» PROBLEM TO SOLVE:
Copy every line from the data below in which the string "carrier" can be found.

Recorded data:
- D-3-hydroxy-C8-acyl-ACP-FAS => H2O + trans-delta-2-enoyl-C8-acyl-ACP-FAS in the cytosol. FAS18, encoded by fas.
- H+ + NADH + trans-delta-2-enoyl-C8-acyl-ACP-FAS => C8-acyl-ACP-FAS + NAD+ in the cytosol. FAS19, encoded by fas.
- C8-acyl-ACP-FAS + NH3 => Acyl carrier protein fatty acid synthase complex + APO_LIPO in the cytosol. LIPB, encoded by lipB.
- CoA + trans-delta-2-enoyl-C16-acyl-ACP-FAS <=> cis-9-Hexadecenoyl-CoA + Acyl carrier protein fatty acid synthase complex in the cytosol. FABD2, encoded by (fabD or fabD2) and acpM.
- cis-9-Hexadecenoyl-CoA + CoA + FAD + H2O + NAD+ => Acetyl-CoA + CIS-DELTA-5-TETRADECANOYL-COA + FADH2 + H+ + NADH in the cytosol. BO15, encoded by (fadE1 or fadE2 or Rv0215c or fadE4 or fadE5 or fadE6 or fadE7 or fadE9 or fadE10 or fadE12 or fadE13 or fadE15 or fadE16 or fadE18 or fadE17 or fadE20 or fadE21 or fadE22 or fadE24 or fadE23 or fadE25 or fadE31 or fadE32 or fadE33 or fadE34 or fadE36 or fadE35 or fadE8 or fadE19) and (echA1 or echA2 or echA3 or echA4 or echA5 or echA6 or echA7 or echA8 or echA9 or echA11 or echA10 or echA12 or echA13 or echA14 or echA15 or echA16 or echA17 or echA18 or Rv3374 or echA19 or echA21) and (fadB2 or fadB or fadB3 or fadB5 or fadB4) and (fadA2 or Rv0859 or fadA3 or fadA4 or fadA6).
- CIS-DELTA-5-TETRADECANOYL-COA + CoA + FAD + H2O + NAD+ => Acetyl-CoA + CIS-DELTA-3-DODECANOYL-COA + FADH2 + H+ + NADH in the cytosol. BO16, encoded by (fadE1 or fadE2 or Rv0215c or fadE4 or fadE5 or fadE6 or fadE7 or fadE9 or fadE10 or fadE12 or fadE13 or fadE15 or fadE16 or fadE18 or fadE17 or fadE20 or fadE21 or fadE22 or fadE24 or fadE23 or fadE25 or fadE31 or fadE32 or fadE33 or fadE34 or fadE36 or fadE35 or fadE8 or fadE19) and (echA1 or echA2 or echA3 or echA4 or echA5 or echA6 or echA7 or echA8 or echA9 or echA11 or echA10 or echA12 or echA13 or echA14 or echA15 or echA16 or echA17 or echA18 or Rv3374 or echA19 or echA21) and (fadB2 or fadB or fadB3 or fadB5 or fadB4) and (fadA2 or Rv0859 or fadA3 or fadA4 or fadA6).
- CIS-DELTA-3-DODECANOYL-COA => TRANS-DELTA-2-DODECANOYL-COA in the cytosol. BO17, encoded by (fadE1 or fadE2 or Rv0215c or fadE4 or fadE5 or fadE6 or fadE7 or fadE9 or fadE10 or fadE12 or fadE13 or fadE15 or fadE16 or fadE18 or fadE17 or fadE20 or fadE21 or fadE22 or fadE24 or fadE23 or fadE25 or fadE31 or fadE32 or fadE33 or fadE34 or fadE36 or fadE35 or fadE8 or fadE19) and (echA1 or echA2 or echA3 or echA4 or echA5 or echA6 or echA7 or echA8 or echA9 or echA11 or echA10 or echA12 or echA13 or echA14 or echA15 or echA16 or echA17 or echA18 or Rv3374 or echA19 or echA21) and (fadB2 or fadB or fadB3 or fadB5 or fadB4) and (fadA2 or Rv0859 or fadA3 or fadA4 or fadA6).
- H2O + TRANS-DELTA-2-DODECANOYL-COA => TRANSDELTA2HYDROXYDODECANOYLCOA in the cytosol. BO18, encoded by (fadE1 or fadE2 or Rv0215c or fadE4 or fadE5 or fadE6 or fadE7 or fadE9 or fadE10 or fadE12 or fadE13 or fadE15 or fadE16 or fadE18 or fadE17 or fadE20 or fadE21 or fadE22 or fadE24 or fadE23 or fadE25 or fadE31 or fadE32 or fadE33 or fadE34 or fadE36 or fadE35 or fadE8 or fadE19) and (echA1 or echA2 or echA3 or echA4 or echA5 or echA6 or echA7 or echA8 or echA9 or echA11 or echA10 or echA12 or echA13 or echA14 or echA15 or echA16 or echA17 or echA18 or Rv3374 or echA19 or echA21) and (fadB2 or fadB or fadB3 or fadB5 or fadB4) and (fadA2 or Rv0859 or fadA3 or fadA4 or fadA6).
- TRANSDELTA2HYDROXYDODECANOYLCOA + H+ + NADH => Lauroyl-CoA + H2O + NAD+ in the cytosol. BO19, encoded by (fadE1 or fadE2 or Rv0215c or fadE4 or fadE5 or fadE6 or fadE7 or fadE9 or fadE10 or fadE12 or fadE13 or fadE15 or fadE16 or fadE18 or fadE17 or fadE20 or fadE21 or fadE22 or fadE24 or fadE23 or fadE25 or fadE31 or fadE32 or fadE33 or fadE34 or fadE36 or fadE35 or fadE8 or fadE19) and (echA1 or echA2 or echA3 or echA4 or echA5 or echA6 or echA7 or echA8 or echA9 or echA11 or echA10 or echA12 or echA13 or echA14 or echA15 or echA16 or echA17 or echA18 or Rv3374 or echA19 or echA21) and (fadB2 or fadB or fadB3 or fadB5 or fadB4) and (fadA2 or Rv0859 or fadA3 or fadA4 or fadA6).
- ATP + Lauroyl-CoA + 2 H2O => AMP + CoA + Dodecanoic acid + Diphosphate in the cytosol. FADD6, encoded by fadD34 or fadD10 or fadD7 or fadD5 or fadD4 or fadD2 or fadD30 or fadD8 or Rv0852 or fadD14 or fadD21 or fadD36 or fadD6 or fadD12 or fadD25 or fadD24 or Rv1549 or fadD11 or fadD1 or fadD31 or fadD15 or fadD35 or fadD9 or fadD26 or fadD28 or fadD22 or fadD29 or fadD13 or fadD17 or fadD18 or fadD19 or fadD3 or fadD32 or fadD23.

» SOLUTION TO THIS EXERCISE:
- C8-acyl-ACP-FAS + NH3 => Acyl carrier protein fatty acid synthase complex + APO_LIPO in the cytosol. LIPB, encoded by lipB.
- CoA + trans-delta-2-enoyl-C16-acyl-ACP-FAS <=> cis-9-Hexadecenoyl-CoA + Acyl carrier protein fatty acid synthase complex in the cytosol. FABD2, encoded by (fabD or fabD2) and acpM.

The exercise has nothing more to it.